Further reactions:
* 1D-myo-Inositol 1,3,4,5-tetrakisphosphate => 1D-myo-Inositol 1,3,4-trisphosphate. 1D-myo-Inositol 1,3,4,5-tetrakisphosphate + H2O <=> 1D-myo-Inositol 1,3,4-trisphosphate + Orthophosphate (R03430, EC 3.1.3.56). Catalysed by type I inositol polyphosphate 5-phosphatase IP5P1/2: 122006464, 122002202.
* 1D-myo-Inositol 1,3,4-trisphosphate => D-myo-Inositol 3,4-bisphosphate. 1D-myo-Inositol 1,3,4-trisphosphate + H2O <=> D-myo-Inositol 3,4-bisphosphate + Orthophosphate (R03427, EC 3.1.3.57). Catalysed by 3'(2'), 5'-bisphosphate nucleotidase / inositol polyphosphate 1-phosphatase: 122051427, 122055668.
* 1D-myo-Inositol 3-phosphate => myo-Inositol. 1D-myo-Inositol 3-phosphate + H2O <=> myo-Inositol + Orthophosphate (R01187, EC 3.1.3.25). Catalysed by myo-inositol-1(or 4)-monophosphatase: 122045460, 122040954; inositol-phosphate phosphatase / L-galactose 1-phosphate phosphatase: 121979752, 121981732, 121984073, 121985600; inositol-phosphate phosphatase / L-galactose 1-phosphate phosphatase / histidinol-phosphatase: 121976096, 121978554, 121978561, 121978567, 121971558, 121972880.
* 1-Phosphatidyl-D-myo-inositol => Inositol 1-phosphate. 1-Phosphatidyl-D-myo-inositol + H2O <=> Inositol 1-phosphate + 1,2-Diacyl-sn-glycerol (R03332, EC 3.1.4.11, 3.1.4.3). Catalysed by phospholipase C: 122056409, 121974889, 122043224, 121989405, 121990774, 121978080, 121978376, 121994644, 122047747, 122012102, 122051882, 121969760, 121998353, 122037299, 122037391, 122016498; phosphatidylinositol phospholipase C, delta: 122043246, 121992591, 121992604, 122009674, 122047766, 121981475, 121996549, 121996562, 121982755, 121983798, 122037056, 122014850, 121985353, 122038213.
* Inositol 1-phosphate => myo-Inositol. Inositol 1-phosphate + H2O <=> myo-Inositol + Orthophosphate (R01185, EC 3.1.3.25). Catalysed by myo-inositol-1(or 4)-monophosphatase: 122045460, 122040954; inositol-phosphate phosphatase / L-galactose 1-phosphate phosphatase: 121979752, 121981732, 121984073, 121985600; inositol-phosphate phosphatase / L-galactose 1-phosphate phosphatase / histidinol-phosphatase: 121976096, 121978554, 121978561, 121978567, 121971558, 121972880.
* 3-Oxopropanoate => Acetyl-CoA. 3-Oxopropanoate + CoA + NAD+ <=> Acetyl-CoA + CO2 + NADH + H+ (R00705, EC 1.2.1.18, 1.2.1.27). Catalysed by malonate-semialdehyde dehydrogenase (acetylating) / methylmalonate-semialdehyde dehydrogenase: 122042558, 122047070.
* 3-Oxopropanoate => Acetyl-CoA. 3-Oxopropanoate + CoA + NADP+ <=> Acetyl-CoA + CO2 + NADPH + H+ (R00706, EC 1.2.1.18). Catalysed by malonate-semialdehyde dehydrogenase (acetylating) / methylmalonate-semialdehyde dehydrogenase: 122042558, 122047070.
* Glycerone phosphate => D-Glyceraldehyde 3-phosphate. D-Glyceraldehyde 3-phosphate <=> Glycerone phosphate (R01015, EC 5.3.1.1). Catalysed by triosephosphate isomerase (TIM): 122017101, 122005463, 122026418, 122006777, 122028850, 122047390, 121982008, 122038144, 122015755, 122002526.
* myo-Inositol => D-Glucuronate. myo-Inositol + Oxygen <=> D-Glucuronate + H2O (R01184, EC 1.13.99.1). Catalysed by inositol oxygenase: 122027952, 122028789.
* myo-Inositol => 1-Phosphatidyl-D-myo-inositol. CDP-diacylglycerol + myo-Inositol <=> CMP + 1-Phosphatidyl-D-myo-inositol (R01802, EC 2.7.8.11). Catalysed by CDP-diacylglycerol--inositol 3-phosphatidyltransferase: 121976319, 122011412, 122011715, 121971351, 122016235.
* 1-Phosphatidyl-D-myo-inositol => 1-Phosphatidyl-1D-myo-inositol 3-phosphate. ATP + 1-Phosphatidyl-D-myo-inositol <=> ADP + 1-Phosphatidyl-1D-myo-inositol 3-phosphate (R03362, EC 2.7.1.137). Catalysed by phosphatidylinositol 3-kinase: 122026322, 122026515, 122026960, 122028945, 122029354, 122029437.
* 1-Phosphatidyl-1D-myo-inositol 3-phosphate => 1-Phosphatidyl-D-myo-inositol. 1-Phosphatidyl-1D-myo-inositol 3-phosphate + H2O <=> 1-Phosphatidyl-D-myo-inositol + Orthophosphate (R03363, EC 3.1.3.67). Catalysed by phosphatidylinositol-3,4,5-trisphosphate 3-phosphatase and dual-specificity protein phosphatase PTEN: 122042900, 122005928, 121992333, 121996278.
* Phosphatidylinositol-3,4,5-trisphosphate => 1-Phosphatidyl-D-myo-inositol 4,5-bisphosphate. Phosphatidylinositol-3,4,5-trisphosphate + H2O <=> 1-Phosphatidyl-D-myo-inositol 4,5-bisphosphate + Orthophosphate (R04513, EC 3.1.3.67). Catalysed by phosphatidylinositol-3,4,5-trisphosphate 3-phosphatase and dual-specificity protein phosphatase PTEN: 122042900, 122005928, 121992333, 121996278.
* 1-Phosphatidyl-D-myo-inositol 4,5-bisphosphate => 1-Phosphatidyl-1D-myo-inositol 4-phosphate. 1-Phosphatidyl-D-myo-inositol 4,5-bisphosphate + H2O <=> 1-Phosphatidyl-1D-myo-inositol 4-phosphate + Orthophosphate (R04404, EC 3.1.3.36). Catalysed by inositol polyphosphate 5-phosphatase INPP5B/F: 121997640.
* 1-Phosphatidyl-1D-myo-inositol 3-phosphate => 1-Phosphatidyl-1D-myo-inositol 3,5-bisphosphate. ATP + 1-Phosphatidyl-1D-myo-inositol 3-phosphate <=> ADP + 1-Phosphatidyl-1D-myo-inositol 3,5-bisphosphate (R05802, EC 2.7.1.150). Catalysed by 1-phosphatidylinositol-3-phosphate 5-kinase: 122041268, 122041534, 121974693, 121988673, 121989228, 122027085, 121991668, 122045762, 122029517, 122046046, 121995555, 122032354, 122033403, 121997602, 122035012, 122038801.
* 1-Phosphatidyl-1D-myo-inositol 3,5-bisphosphate => 1-Phosphatidyl-1D-myo-inositol 5-phosphate. 1-Phosphatidyl-1D-myo-inositol 3,5-bisphosphate + H2O <=> 1-Phosphatidyl-1D-myo-inositol 5-phosphate + Orthophosphate (R10928, EC 3.1.3.95). Catalysed by myotubularin-related protein 1/2: 122051101, 122055943.
* Phosphatidylinositol-3,4,5-trisphosphate => 1-Phosphatidyl-1D-myo-inositol 3,4-bisphosphate. Phosphatidylinositol-3,4,5-trisphosphate + H2O <=> 1-Phosphatidyl-1D-myo-inositol 3,4-bisphosphate + Orthophosphate (R09827, EC 3.1.3.36). Catalysed by inositol polyphosphate 5-phosphatase INPP5B/F: 121997640.
* 1-Phosphatidyl-1D-myo-inositol 3,5-bisphosphate => 1-Phosphatidyl-1D-myo-inositol 3-phosphate. 1-Phosphatidyl-1D-myo-inositol 3,5-bisphosphate + H2O <=> 1-Phosphatidyl-1D-myo-inositol 3-phosphate + Orthophosphate (R12124, EC 3.1.3.-). Catalysed by phosphatidylinositol 3,5-bisphosphate 5-phosphatase: 121974480, 121988669, 122018735, 122008087, 121967893, 121997597, 121969360, 122020757, 122014441, 122022627, 122053143, 122023390, 122024177.
* 1-Phosphatidyl-1D-myo-inositol 4-phosphate => 1-Phosphatidyl-D-myo-inositol. 1-Phosphatidyl-1D-myo-inositol 4-phosphate + H2O <=> 1-Phosphatidyl-D-myo-inositol + Orthophosphate (R11680, EC 3.1.3.-). Catalysed by phosphatidylinositol 4-phosphatase: 121988567, 121979776, 121997444, 121971227, 121972796.
* myo-Inositol => 1D-myo-Inositol 3-phosphate. ATP + myo-Inositol <=> ADP + 1D-myo-Inositol 3-phosphate (R07279, EC 2.7.1.64). Catalysed by 1D-myo-inositol 3-kinase: 121992411, 121996359.
* D-myo-Inositol 1,4,5-trisphosphate => 1D-myo-Inositol 1,4-bisphosphate. D-myo-Inositol 1,4,5-trisphosphate + H2O <=> 1D-myo-Inositol 1,4-bisphosphate + Orthophosphate (R03394, EC 3.1.3.56). Catalysed by type I inositol polyphosphate 5-phosphatase IP5P1/2: 122006464, 122002202.
* 1D-myo-Inositol 1,4-bisphosphate => myo-Inositol 4-phosphate. 1D-myo-Inositol 1,4-bisphosphate + H2O <=> myo-Inositol 4-phosphate + Orthophosphate (R03393, EC 3.1.3.57). Catalysed by 3'(2'), 5'-bisphosphate nucleotidase / inositol polyphosphate 1-phosphatase: 122051427, 122055668.
* myo-Inositol 4-phosphate => myo-Inositol. myo-Inositol 4-phosphate + H2O <=> myo-Inositol + Orthophosphate (R01186, EC 3.1.3.25). Catalysed by myo-inositol-1(or 4)-monophosphatase: 122045460, 122040954; inositol-phosphate phosphatase / L-galactose 1-phosphate phosphatase: 121979752, 121981732, 121984073, 121985600; inositol-phosphate phosphatase / L-galactose 1-phosphate phosphatase / histidinol-phosphatase: 121976096, 121978554, 121978561, 121978567, 121971558, 121972880.
* D-myo-Inositol 1,4,5-trisphosphate => 1D-myo-Inositol 1,4,5,6-tetrakisphosphate. ATP + D-myo-Inositol 1,4,5-trisphosphate <=> ADP + 1D-myo-Inositol 1,4,5,6-tetrakisphosphate (R05800, EC 2.7.1.151). Catalysed by inositol-polyphosphate multikinase: 122005707, 122001418, 122001420.
* 1D-myo-Inositol 1,4,5,6-tetrakisphosphate => 1D-myo-Inositol 1,3,4,5,6-pentakisphosphate. ATP + 1D-myo-Inositol 1,4,5,6-tetrakisphosphate <=> ADP + 1D-myo-Inositol 1,3,4,5,6-pentakisphosphate (R05801, EC 2.7.1.151). Catalysed by inositol-polyphosphate multikinase: 122005707, 122001418, 122001420.
* 1D-myo-Inositol 1,3,4,5-tetrakisphosphate => D-myo-Inositol 1,4,5-trisphosphate. 1D-myo-Inositol 1,3,4,5-tetrakisphosphate + H2O <=> D-myo-Inositol 1,4,5-trisphosphate + Orthophosphate (R03434, EC 3.1.3.62). Catalysed by multiple inositol-polyphosphate phosphatase / 2,3-bisphosphoglycerate 3-phosphatase: 122045218, 122040676.
* 1D-myo-Inositol 1,3,4-trisphosphate => 1D-myo-Inositol 1,3,4,5-tetrakisphosphate. ATP + 1D-myo-Inositol 1,3,4-trisphosphate <=> ADP + 1D-myo-Inositol 1,3,4,5-tetrakisphosphate (R03428, EC 2.7.1.159). Catalysed by inositol-1,3,4-trisphosphate 5/6-kinase / inositol-tetrakisphosphate 1-kinase: 122026076, 122017982, 121989840, 122019348, 122043742, 122043751, 121992923, 122030617, 122009910, 122048337, 122048340, 122048341, 122048346, 121981121, 121996918, 122049186, 122012030, 122051477, 121998798, 121985004, 122023113, 122016122, 122039748, 122056012; inositol-1,3,4-trisphosphate 5/6-kinase: 121980536, 121984440.
* 1D-myo-Inositol 3,4,5,6-tetrakisphosphate <=> 1D-myo-Inositol 1,3,4,5,6-pentakisphosphate. ATP + 1D-myo-Inositol 3,4,5,6-tetrakisphosphate <=> ADP + 1D-myo-Inositol 1,3,4,5,6-pentakisphosphate (R03479, EC 2.7.1.134). Catalysed by inositol-1,3,4-trisphosphate 5/6-kinase / inositol-tetrakisphosphate 1-kinase: 122026076, 122017982, 121989840, 122019348, 122043742, 122043751, 121992923, 122030617, 122009910, 122048337, 122048340, 122048341, 122048346, 121981121, 121996918, 122049186, 122012030, 122051477, 121998798, 121985004, 122023113, 122016122, 122039748, 122056012.
* D-Glucose 6-phosphate <=> 1D-myo-Inositol 3-phosphate (R07324, EC 5.5.1.4). Catalysed by myo-inositol-1-phosphate synthase: 121975935, 122006540, 121971717, 122002283.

ASSIGNED TASK — Here the job is to set down exactly the lines of the material above that fall between the one with "122038144, 122015755, 122002526." and the one with "oxygenase: 122027952, 122028789.", inclusive, and nothing beyond them.

OUTPUT OF THE EXERCISE —
* Glycerone phosphate => D-Glyceraldehyde 3-phosphate. D-Glyceraldehyde 3-phosphate <=> Glycerone phosphate (R01015, EC 5.3.1.1). Catalysed by triosephosphate isomerase (TIM): 122017101, 122005463, 122026418, 122006777, 122028850, 122047390, 121982008, 122038144, 122015755, 122002526.
* myo-Inositol => D-Glucuronate. myo-Inositol + Oxygen <=> D-Glucuronate + H2O (R01184, EC 1.13.99.1). Catalysed by inositol oxygenase: 122027952, 122028789.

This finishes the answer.